Симонов поднял руку на святая святых: говоря о том, что XX съезд поставил в повестку дня пересмотр истории советской литературы, некоторых глубоко укоренившихся ложных представлений, он подверг обстоятельной критике ряд положений доклада Жданова и постановлений ЦК о журналах «Звезда» и «Ленинград» и кинофильме «Большая жизнь», показав, что эти руководящие документы, направлявшие и регламентировавшие литературную жизнь, толкали и продолжают толкать литературу к лакировке, порождают правдобоязнь, заставляют обходить отрицательные явления, даже когда эти явления общеизвестны и всем мозолят глаза.
Симонов говорил больше часа, а потом еще довольно долго отвечал на записки. В одной из них - анонимной, подписанной «Группа участников совещания» или что-то вроде этого, - ему давался самый решительный отпор. Он, мол, оглупляет высказывания Жданова и под видом борьбы с лакировкой призывает к натуралистическому копанию в наших недостатках и ошибках, хочет превратить литературу из оружия революционной борьбы в кривое либерально-буржуазное зеркало. Длинная была записка. Главное же обвинение, которое предъявила успевшая каким-то непостижимым образом во время выступления выработать свою платформу «группа»: кто дал Симонову право подменять ЦК, подвергать ревизии решения партии? Когда Симонов это прочитал, я подумал, что критика постановлений ЦК вряд ли сойдет ему с рук. Уверен, что это выступление сыграло не последнюю роль в том. что вскоре ему пришлось расетаться с «Новым миром».

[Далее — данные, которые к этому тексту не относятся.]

One subsystem of AGORA2 Salmonella enterica subsp enterica serovar Enteritidis str CVM 81 2490, a genome-scale metabolic model of Salmonella enterica subsp enterica serovar Enteritidis str CVM 81 2490, version 2.01: 6 reactions and 4 genes.

1. L-ascorbate 6-phosphate lactonase, EC 3.1.1.-
   L-ascorbate-6-phosphate + H2O -> 3-keto-L-gulonate-6-phosphate + H+  (cytosol)
   Genes: SEEE2490_RS29890

2. galactarate dehydratase, EC 4.2.1.42
   D-Galactarate -> 5-Dehydro-4-deoxy-D-glucarate + H2O  (cytosol)
   Genes: SEEE2490_RS33020

3. 5-dehydro-4-deoxyglucarate aldolase, EC 4.1.2.20
   5-Dehydro-4-deoxy-D-glucarate -> 2-Hydroxy-3-oxopropanoate + Pyruvate  (cytosol)
   Genes: SEEE2490_RS33025

4. 2-dehydro-3-deoxyglucarate aldolase (EC 4.1.2.20)
   2-Hydroxy-3-oxopropanoate + Pyruvate <-> 2-Dehydro-3-deoxy-D-glucarate  (cytosol)
   Genes: SEEE2490_RS33025

5. glucarate dehydratase, EC 4.2.1.40
   D-glucarate(2-) -> 5-Dehydro-4-deoxy-D-glucarate + H2O  (cytosol)
   Genes: SEEE2490_RS44605

6. D-glucarate hydro-lyase, EC 4.2.1.40
   D-glucarate(2-) -> 2-Dehydro-3-deoxy-D-glucarate + H2O  (cytosol)
   Genes: SEEE2490_RS44605

Subsystem: Ascorbate and aldarate metabolism
One subsystem of Gut microbiome atlas model msp_0331, a genome-scale metabolic model of Oscillibacter sp. KLE 1728 & KLE 1745 & sp. PEA192 / Oscillospiraceae VE202-24 (metagenomic species pangenome msp_0331): 13 reactions.
The model file names no subsystems; reactions are grouped by the subsystem or pathway that their identifiers have in BiGG, VMH, KEGG or MetaCyc.

1. ATP:glycerone phosphotransferase, EC 2.7.1.29
   ATP + Glycerone → ADP + Glycerone-phosphate  (cytosol)

2. Glycerol:NAD+ oxidoreductase, EC 1.1.1.6
   NADH + H+ + Glycerone → NAD + Glycerol  (cytosol)

3. ATP:glycerol 3-phosphotransferase, EC 2.7.1.30
   ATP + Glycerol → ADP + Glycerol-3-phosphate  (cytosol)

4. acyl-CoA:sn-glycerol-3-phosphate 1-O-acyltransferase, EC 2.3.1.15
   Glycerol-3-phosphate + Acyl-CoA → CoA + 1-Acyl-sn-glycerol 3-phosphate  (cytosol)

5. 1-acylglycerol-3-phosphate O-acyltransferase, EC 2.3.1.51
   1-Acyl-sn-glycerol 3-phosphate + Acyl-CoA → CoA + 1,2-diacyl-sn-glycerol 3-phosphate  (cytosol)

6. Glycerol:NAD+ oxidoreductase, EC 1.1.1.1, 1.1.1.2, 1.1.1.21, 1.1.1.72
   NADH + H+ + D-Glyceraldehyde → NAD + Glycerol  (cytosol)

7. Glycerol:NADP+ oxidoreductase, EC 1.1.1.1, 1.1.1.2, 1.1.1.21, 1.1.1.72
   NADPH + H+ + D-Glyceraldehyde → NADP + Glycerol  (cytosol)

8. D-Glyceraldehyde:NAD+ oxidoreductase, EC 1.2.1.3
   H2O + NAD + D-Glyceraldehyde → NADH + 2 H+ + Glycerate  (cytosol)

9. Phosphatidylglycerol:membrane-derived-oligosaccharide-D-glucose, EC 2.7.8.20
   Phosphatidylglycerol + Diglucosyl-diacylglycerol ⇌ 1,2-Diacyl-sn-glycerol + Glycerophosphoglycoglycerolipid  (cytosol)

10. ATP:1,2-diacylglycerol 3-phosphotransferase, EC 2.7.1.107
   ATP + 1,2-Diacyl-sn-glycerol → ADP + 1,2-diacyl-sn-glycerol 3-phosphate  (cytosol)

11. 1,2-Diacyl-sn-glycerol acylhydrolase, EC 3.1.1.3, 3.1.1.79
   H2O + 1,2-Diacyl-sn-glycerol → Carboxylic acid + H+ + Glyceride  (cytosol)

12. Glycerol-ester acylhydrolase, EC 3.1.1.23, 3.1.1.79
   H2O + Glyceride → Carboxylic acid + H+ + Glycerol  (cytosol)

13. Digalactosyl-diacylglycerol galactohydrolase, EC 3.2.1.22
   H2O + DGDG → Galactose + MGDG  (cytosol)

Subsystem: Glycerolipid metabolism
[beta-Oxidation (module M00087, partly present)]
1. Palmitoyl-CoA => trans-Hexadec-2-enoyl-CoA. Palmitoyl-CoA + FAD <=> trans-Hexadec-2-enoyl-CoA + FADH2 (R01279, EC 1.3.3.6, 1.3.8.7). Catalysed by acyl-CoA oxidase: AFR_23290; acyl-CoA dehydrogenase: AFR_23160, AFR_38900, AFR_38985.
2. trans-Hexadec-2-enoyl-CoA <=> (S)-3-Hydroxyhexadecanoyl-CoA. (S)-3-Hydroxyhexadecanoyl-CoA <=> trans-Hexadec-2-enoyl-CoA + H2O (R04738, EC 4.2.1.17). Catalysed by enoyl-CoA hydratase: AFR_37065.
3. (S)-3-Hydroxyhexadecanoyl-CoA <=> 3-Oxopalmitoyl-CoA. Reaction R04737. No gene of this genome is placed on this step.
4. 3-Oxopalmitoyl-CoA <=> Tetradecanoyl-CoA + Acetyl-CoA. Tetradecanoyl-CoA + Acetyl-CoA <=> CoA + 3-Oxopalmitoyl-CoA (R03991, EC 2.3.1.16). Catalysed by acetyl-CoA acyltransferase: AFR_19520, AFR_35200, AFR_42355.
5. Tetradecanoyl-CoA => trans-Tetradec-2-enoyl-CoA. Tetradecanoyl-CoA + FAD <=> trans-Tetradec-2-enoyl-CoA + FADH2 (R03990, EC 1.3.3.6, 1.3.8.7). Catalysed by acyl-CoA oxidase: AFR_23290; acyl-CoA dehydrogenase: AFR_23160, AFR_38900, AFR_38985.
6. trans-Tetradec-2-enoyl-CoA <=> (S)-3-Hydroxytetradecanoyl-CoA. (S)-3-Hydroxytetradecanoyl-CoA <=> trans-Tetradec-2-enoyl-CoA + H2O (R04740, EC 4.2.1.17). Catalysed by enoyl-CoA hydratase: AFR_37065.
7. (S)-3-Hydroxytetradecanoyl-CoA <=> 3-Oxotetradecanoyl-CoA. Reaction R04739. No gene of this genome is placed on this step.
8. 3-Oxotetradecanoyl-CoA <=> Lauroyl-CoA + Acetyl-CoA. Lauroyl-CoA + Acetyl-CoA <=> CoA + 3-Oxotetradecanoyl-CoA (R03858, EC 2.3.1.16). Catalysed by acetyl-CoA acyltransferase: AFR_19520, AFR_35200, AFR_42355.
9. Lauroyl-CoA => 2-trans-Dodecenoyl-CoA. Lauroyl-CoA + FAD <=> 2-trans-Dodecenoyl-CoA + FADH2 (R03857, EC 1.3.3.6, 1.3.8.7). Catalysed by acyl-CoA oxidase: AFR_23290; acyl-CoA dehydrogenase: AFR_23160, AFR_38900, AFR_38985.
10. 2-trans-Dodecenoyl-CoA <=> (S)-3-Hydroxydodecanoyl-CoA. (S)-3-Hydroxydodecanoyl-CoA <=> 2-trans-Dodecenoyl-CoA + H2O (R04170, EC 4.2.1.17). Catalysed by enoyl-CoA hydratase: AFR_37065.
11. (S)-3-Hydroxydodecanoyl-CoA <=> 3-Oxododecanoyl-CoA. Reaction R04741. No gene of this genome is placed on this step.
12. 3-Oxododecanoyl-CoA <=> Decanoyl-CoA + Acetyl-CoA. Decanoyl-CoA + Acetyl-CoA <=> CoA + 3-Oxododecanoyl-CoA (R04742, EC 2.3.1.16). Catalysed by acetyl-CoA acyltransferase: AFR_19520, AFR_35200, AFR_42355.
13. Decanoyl-CoA => trans-Dec-2-enoyl-CoA. Decanoyl-CoA + FAD <=> trans-Dec-2-enoyl-CoA + FADH2 (R04754, EC 1.3.3.6, 1.3.8.7). Catalysed by acyl-CoA oxidase: AFR_23290; acyl-CoA dehydrogenase: AFR_23160, AFR_38900, AFR_38985.
14. trans-Dec-2-enoyl-CoA <=> (S)-Hydroxydecanoyl-CoA. (S)-Hydroxydecanoyl-CoA <=> trans-Dec-2-enoyl-CoA + H2O (R04744, EC 4.2.1.17). Catalysed by enoyl-CoA hydratase: AFR_37065.
15. (S)-Hydroxydecanoyl-CoA <=> 3-Oxodecanoyl-CoA. Reaction R04743. No gene of this genome is placed on this step.
16. 3-Oxodecanoyl-CoA <=> Octanoyl-CoA + Acetyl-CoA. Octanoyl-CoA + Acetyl-CoA <=> CoA + 3-Oxodecanoyl-CoA (R03778, EC 2.3.1.16). Catalysed by acetyl-CoA acyltransferase: AFR_19520, AFR_35200, AFR_42355.
17. Octanoyl-CoA => trans-Oct-2-enoyl-CoA. Octanoyl-CoA + FAD <=> trans-Oct-2-enoyl-CoA + FADH2 (R03777, EC 1.3.3.6, 1.3.8.7). Catalysed by acyl-CoA oxidase: AFR_23290; acyl-CoA dehydrogenase: AFR_23160, AFR_38900, AFR_38985.
18. trans-Oct-2-enoyl-CoA <=> (S)-3-Hydroxyoctanoyl-CoA. (S)-3-Hydroxyoctanoyl-CoA <=> trans-Oct-2-enoyl-CoA + H2O (R04746, EC 4.2.1.17). Catalysed by enoyl-CoA hydratase: AFR_37065.
19. (S)-3-Hydroxyoctanoyl-CoA <=> 3-Oxooctanoyl-CoA. Reaction R04745. No gene of this genome is placed on this step.
20. 3-Oxooctanoyl-CoA <=> Hexanoyl-CoA + Acetyl-CoA. Hexanoyl-CoA + Acetyl-CoA <=> CoA + 3-Oxooctanoyl-CoA (R04747, EC 2.3.1.16). Catalysed by acetyl-CoA acyltransferase: AFR_19520, AFR_35200, AFR_42355.
21. Hexanoyl-CoA => trans-Hex-2-enoyl-CoA. Hexanoyl-CoA + FAD <=> trans-Hex-2-enoyl-CoA + FADH2 (R04751, EC 1.3.3.6, 1.3.8.7). Catalysed by acyl-CoA oxidase: AFR_23290; acyl-CoA dehydrogenase: AFR_23160, AFR_38900, AFR_38985.
22. trans-Hex-2-enoyl-CoA <=> (S)-Hydroxyhexanoyl-CoA. (S)-Hydroxyhexanoyl-CoA <=> trans-Hex-2-enoyl-CoA + H2O (R04749, EC 4.2.1.17). Catalysed by enoyl-CoA hydratase: AFR_37065.
23. (S)-Hydroxyhexanoyl-CoA <=> 3-Oxohexanoyl-CoA. Reaction R04748. No gene of this genome is placed on this step.
24. 3-Oxohexanoyl-CoA <=> Butanoyl-CoA + Acetyl-CoA. Acetyl-CoA + Butanoyl-CoA <=> CoA + 3-Oxohexanoyl-CoA (R01177, EC 2.3.1.16, 2.3.1.9). Catalysed by acetyl-CoA C-acetyltransferase: AFR_05410, AFR_37210; acetyl-CoA acyltransferase: AFR_19520, AFR_35200, AFR_42355.
25. Butanoyl-CoA <=> Crotonoyl-CoA. Butanoyl-CoA + FAD <=> FADH2 + Crotonoyl-CoA (R01175, EC 1.3.3.6, 1.3.8.7). Catalysed by acyl-CoA oxidase: AFR_23290; acyl-CoA dehydrogenase: AFR_23160, AFR_38900, AFR_38985.
26. Crotonoyl-CoA <=> (S)-3-Hydroxybutanoyl-CoA. (S)-3-Hydroxybutanoyl-CoA <=> Crotonoyl-CoA + H2O (R03026, EC 4.2.1.17). Catalysed by enoyl-CoA hydratase: AFR_37065.
27. (S)-3-Hydroxybutanoyl-CoA <=> Acetoacetyl-CoA. Reaction R01975. No gene of this genome is placed on this step.
28. Acetoacetyl-CoA <=> Acetyl-CoA. 2 Acetyl-CoA <=> CoA + Acetoacetyl-CoA (R00238, EC 2.3.1.16, 2.3.1.9). Catalysed by acetyl-CoA C-acetyltransferase: AFR_05410, AFR_37210; acetyl-CoA acyltransferase: AFR_19520, AFR_35200, AFR_42355.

Когда поредела толпа обступивших Симонова людей, я подошел к нему поздороваться.
- Вы не торопитесь? - спросил он. - Давайте немного пройдемся.
Мы не спеша пошли по Манежной площади, а потом вверх по улице Горького до Пушкинской площади, до «Нового мира». Он рассказывал о том, как идет работа над романом, который продолжает «Товарищей по оружию», потом болтали о каких-то пустяках. Заговорили о совещании. Я сказал, что он очень хорошо выступил, и спросил, отдает ли он себе отчет, что Метченко или кто-то из «Группы участников совещания», пославших ему записку, уже звонят на Старую площадь, а завтра там будет лежать и стенограмма.
- Отдаю, - улыбнулся он. - Они могут не утруждаться. Я видел в зале цековских инструкторов. Они сегодня кого надо сами проинформируют.
И пренебрежительно махнул рукой. Он был в превосходном настроении, как человек, сбросивший с себя какой-то очень угнетавший его груз, принявший трудное решение и не желающий думать о том, что потом будет…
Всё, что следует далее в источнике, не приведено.